#### PROBLEM STATEMENT:
Among the lines below, list those containing the string "from".

┄┄┄┄┄┄┄┄┄┄┄┄┄┄┄┄┄┄┄┄

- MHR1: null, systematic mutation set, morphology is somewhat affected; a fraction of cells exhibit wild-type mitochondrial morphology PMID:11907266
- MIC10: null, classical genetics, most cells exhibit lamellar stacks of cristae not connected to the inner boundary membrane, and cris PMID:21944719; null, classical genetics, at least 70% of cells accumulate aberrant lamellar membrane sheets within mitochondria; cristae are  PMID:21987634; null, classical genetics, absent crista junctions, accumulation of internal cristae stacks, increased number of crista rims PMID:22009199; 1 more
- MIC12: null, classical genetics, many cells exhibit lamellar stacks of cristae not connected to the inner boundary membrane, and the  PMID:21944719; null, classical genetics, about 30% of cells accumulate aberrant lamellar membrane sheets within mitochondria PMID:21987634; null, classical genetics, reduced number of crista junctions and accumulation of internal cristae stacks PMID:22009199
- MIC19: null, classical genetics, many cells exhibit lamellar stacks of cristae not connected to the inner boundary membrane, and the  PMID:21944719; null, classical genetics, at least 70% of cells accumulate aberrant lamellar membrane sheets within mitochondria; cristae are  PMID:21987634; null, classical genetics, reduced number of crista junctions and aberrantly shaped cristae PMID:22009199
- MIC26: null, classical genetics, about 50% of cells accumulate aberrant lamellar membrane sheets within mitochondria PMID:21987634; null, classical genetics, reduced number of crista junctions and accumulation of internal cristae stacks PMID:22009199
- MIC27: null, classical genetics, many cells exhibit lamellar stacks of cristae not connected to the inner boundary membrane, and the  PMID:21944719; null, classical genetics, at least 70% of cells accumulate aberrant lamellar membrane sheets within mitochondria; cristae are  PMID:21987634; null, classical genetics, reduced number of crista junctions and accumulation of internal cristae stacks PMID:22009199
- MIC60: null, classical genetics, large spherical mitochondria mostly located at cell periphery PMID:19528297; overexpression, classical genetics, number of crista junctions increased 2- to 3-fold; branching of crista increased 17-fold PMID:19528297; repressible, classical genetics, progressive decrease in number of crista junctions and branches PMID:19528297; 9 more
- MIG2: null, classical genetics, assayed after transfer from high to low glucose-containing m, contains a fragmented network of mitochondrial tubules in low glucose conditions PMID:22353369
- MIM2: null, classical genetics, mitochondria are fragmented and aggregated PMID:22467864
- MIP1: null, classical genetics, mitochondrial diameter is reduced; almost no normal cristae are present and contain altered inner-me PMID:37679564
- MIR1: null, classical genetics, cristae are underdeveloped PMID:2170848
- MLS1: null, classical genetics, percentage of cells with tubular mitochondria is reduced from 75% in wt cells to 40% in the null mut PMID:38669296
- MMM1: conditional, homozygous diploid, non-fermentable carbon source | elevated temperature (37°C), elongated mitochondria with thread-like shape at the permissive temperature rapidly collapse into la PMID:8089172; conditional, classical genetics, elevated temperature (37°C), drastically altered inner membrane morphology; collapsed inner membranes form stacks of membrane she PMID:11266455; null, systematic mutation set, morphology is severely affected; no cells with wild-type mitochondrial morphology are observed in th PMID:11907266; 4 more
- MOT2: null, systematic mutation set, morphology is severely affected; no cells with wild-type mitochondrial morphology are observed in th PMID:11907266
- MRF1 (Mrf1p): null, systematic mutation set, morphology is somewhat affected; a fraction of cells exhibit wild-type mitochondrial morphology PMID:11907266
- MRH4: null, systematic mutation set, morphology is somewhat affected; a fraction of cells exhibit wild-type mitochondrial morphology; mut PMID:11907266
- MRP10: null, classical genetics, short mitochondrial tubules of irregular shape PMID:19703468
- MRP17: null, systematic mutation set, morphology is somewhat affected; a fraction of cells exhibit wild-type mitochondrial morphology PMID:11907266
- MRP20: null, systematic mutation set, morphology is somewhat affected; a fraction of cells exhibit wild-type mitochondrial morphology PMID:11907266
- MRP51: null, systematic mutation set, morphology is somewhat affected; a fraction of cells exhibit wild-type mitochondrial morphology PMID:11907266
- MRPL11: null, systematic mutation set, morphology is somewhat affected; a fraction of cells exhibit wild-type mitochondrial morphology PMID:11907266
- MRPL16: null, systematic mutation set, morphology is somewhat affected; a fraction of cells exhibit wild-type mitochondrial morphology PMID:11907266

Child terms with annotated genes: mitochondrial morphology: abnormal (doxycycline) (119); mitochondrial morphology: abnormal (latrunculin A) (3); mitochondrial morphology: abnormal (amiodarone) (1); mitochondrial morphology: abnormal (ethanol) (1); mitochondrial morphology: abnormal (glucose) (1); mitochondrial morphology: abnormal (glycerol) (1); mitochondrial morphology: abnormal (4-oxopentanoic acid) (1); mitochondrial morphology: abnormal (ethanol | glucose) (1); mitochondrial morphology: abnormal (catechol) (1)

┄┄┄┄┄┄┄┄┄┄┄┄┄┄┄┄┄┄┄┄

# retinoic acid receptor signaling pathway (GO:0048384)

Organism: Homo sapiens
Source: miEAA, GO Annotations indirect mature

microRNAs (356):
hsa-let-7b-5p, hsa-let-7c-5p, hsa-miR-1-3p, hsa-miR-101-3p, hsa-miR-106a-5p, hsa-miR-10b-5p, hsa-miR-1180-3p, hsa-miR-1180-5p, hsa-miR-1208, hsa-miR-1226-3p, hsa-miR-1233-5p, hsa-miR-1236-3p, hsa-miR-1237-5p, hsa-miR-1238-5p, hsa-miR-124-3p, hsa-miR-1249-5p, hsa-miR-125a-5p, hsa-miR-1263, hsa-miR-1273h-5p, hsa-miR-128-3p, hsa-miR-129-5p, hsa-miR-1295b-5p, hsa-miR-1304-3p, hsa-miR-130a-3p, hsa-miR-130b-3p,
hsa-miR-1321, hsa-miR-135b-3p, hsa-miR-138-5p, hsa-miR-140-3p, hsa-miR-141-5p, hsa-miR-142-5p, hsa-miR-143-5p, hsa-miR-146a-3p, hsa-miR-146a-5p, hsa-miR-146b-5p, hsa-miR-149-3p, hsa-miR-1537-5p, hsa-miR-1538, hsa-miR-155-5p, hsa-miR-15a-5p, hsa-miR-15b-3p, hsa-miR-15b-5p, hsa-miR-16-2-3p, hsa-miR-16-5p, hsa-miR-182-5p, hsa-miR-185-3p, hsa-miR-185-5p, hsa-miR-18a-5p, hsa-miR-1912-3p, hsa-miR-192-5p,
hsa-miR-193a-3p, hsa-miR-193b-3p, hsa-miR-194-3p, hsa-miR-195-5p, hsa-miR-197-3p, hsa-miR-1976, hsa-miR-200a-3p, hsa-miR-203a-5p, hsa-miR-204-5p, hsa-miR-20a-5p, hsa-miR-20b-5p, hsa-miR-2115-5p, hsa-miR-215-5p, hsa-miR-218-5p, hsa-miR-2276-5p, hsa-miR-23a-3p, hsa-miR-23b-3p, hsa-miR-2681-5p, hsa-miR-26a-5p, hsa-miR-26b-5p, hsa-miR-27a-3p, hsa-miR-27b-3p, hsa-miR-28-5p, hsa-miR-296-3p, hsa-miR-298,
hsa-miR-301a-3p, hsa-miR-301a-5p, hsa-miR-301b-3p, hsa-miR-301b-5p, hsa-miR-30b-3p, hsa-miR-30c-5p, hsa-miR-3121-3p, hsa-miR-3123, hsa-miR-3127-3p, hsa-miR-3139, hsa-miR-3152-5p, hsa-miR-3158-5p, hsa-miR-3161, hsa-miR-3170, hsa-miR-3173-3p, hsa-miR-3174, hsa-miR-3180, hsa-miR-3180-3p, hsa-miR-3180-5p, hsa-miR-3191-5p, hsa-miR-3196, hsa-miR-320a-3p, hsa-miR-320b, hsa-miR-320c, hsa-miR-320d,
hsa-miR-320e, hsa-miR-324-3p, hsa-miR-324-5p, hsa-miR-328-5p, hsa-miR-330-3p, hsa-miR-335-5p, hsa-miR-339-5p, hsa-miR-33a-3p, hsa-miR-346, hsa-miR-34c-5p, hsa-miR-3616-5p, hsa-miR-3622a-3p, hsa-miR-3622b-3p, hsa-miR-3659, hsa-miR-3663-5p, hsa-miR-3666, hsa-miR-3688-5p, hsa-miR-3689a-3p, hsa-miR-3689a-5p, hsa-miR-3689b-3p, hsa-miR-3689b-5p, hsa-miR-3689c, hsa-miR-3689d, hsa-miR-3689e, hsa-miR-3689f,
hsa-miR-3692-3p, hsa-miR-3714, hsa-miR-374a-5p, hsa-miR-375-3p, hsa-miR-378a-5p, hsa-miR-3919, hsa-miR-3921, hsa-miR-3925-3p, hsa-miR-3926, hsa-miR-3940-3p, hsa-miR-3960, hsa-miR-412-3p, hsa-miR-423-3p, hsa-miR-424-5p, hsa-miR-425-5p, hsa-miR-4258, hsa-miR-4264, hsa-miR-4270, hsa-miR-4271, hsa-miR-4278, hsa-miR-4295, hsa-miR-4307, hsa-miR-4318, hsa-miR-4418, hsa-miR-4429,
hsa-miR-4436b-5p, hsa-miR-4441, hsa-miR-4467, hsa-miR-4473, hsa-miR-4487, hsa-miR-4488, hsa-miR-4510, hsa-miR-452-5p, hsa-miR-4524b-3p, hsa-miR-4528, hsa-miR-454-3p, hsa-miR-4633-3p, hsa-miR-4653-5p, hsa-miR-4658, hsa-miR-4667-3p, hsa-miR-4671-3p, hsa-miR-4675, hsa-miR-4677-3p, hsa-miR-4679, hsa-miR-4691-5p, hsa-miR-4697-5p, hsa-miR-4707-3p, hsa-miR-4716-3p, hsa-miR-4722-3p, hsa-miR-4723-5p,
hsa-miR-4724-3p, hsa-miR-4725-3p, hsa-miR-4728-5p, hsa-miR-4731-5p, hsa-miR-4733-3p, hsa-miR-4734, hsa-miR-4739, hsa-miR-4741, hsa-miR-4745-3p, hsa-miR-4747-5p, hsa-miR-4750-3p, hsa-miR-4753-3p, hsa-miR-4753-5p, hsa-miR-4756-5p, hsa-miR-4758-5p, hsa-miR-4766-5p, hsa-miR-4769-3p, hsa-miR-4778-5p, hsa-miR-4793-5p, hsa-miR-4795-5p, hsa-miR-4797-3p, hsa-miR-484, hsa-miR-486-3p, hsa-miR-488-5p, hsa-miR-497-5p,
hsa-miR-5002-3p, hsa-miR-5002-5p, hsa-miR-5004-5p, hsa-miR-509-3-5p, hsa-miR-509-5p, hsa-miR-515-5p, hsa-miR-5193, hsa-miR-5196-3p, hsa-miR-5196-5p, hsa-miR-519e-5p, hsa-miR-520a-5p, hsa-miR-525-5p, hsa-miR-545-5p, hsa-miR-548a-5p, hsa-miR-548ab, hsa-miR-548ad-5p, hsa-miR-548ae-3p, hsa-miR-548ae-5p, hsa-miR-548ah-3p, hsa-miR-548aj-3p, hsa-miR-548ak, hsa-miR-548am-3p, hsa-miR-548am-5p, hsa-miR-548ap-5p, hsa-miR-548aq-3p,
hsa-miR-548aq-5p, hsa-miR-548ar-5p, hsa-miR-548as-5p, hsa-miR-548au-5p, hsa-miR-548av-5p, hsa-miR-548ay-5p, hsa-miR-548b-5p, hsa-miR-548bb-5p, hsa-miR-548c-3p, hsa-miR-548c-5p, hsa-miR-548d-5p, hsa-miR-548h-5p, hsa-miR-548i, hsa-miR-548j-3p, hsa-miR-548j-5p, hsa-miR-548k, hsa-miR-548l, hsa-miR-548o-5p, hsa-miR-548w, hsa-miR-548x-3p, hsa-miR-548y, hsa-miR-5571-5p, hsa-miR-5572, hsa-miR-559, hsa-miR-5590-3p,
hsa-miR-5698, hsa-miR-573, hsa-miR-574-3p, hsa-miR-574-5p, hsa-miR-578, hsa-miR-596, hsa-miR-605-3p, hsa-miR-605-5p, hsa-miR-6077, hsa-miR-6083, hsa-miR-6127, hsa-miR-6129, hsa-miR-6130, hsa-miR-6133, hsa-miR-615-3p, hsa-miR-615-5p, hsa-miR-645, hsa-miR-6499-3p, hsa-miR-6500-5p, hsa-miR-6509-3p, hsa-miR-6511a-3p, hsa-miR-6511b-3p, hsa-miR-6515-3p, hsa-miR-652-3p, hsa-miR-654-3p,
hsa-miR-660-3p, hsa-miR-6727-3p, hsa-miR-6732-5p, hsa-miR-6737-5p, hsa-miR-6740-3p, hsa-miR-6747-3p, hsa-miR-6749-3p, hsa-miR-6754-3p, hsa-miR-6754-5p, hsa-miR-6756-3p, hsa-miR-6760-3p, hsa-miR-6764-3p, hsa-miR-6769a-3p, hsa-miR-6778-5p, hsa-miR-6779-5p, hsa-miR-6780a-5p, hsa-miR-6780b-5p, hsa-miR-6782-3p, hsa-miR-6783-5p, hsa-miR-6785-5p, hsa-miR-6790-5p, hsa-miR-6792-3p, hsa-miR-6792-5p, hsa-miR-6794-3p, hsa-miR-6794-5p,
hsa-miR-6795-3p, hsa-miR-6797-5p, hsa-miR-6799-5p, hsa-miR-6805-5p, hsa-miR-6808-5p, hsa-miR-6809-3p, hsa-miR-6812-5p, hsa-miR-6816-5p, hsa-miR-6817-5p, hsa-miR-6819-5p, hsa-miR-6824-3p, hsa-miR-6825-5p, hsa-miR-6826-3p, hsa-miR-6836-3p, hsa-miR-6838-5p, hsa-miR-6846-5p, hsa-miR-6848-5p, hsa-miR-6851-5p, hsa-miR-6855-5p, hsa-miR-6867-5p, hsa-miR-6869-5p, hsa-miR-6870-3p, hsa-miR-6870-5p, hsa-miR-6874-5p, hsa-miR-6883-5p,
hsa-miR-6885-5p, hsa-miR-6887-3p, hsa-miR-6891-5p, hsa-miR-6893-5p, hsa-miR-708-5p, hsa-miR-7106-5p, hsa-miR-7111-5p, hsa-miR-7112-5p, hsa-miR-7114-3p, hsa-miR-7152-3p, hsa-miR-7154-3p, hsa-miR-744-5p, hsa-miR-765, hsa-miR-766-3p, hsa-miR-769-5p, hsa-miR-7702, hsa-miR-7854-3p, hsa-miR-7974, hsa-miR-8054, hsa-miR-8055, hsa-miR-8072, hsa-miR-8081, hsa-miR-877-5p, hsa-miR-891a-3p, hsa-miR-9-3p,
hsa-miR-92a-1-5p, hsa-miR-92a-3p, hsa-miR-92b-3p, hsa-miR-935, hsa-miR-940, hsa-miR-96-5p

┄┄┄┄┄┄┄┄┄┄┄┄┄┄┄┄┄┄┄┄

#### WRITTEN SOLUTION:
- MIG2: null, classical genetics, assayed after transfer from high to low glucose-containing m, contains a fragmented network of mitochondrial tubules in low glucose conditions PMID:22353369
- MLS1: null, classical genetics, percentage of cells with tubular mitochondria is reduced from 75% in wt cells to 40% in the null mut PMID:38669296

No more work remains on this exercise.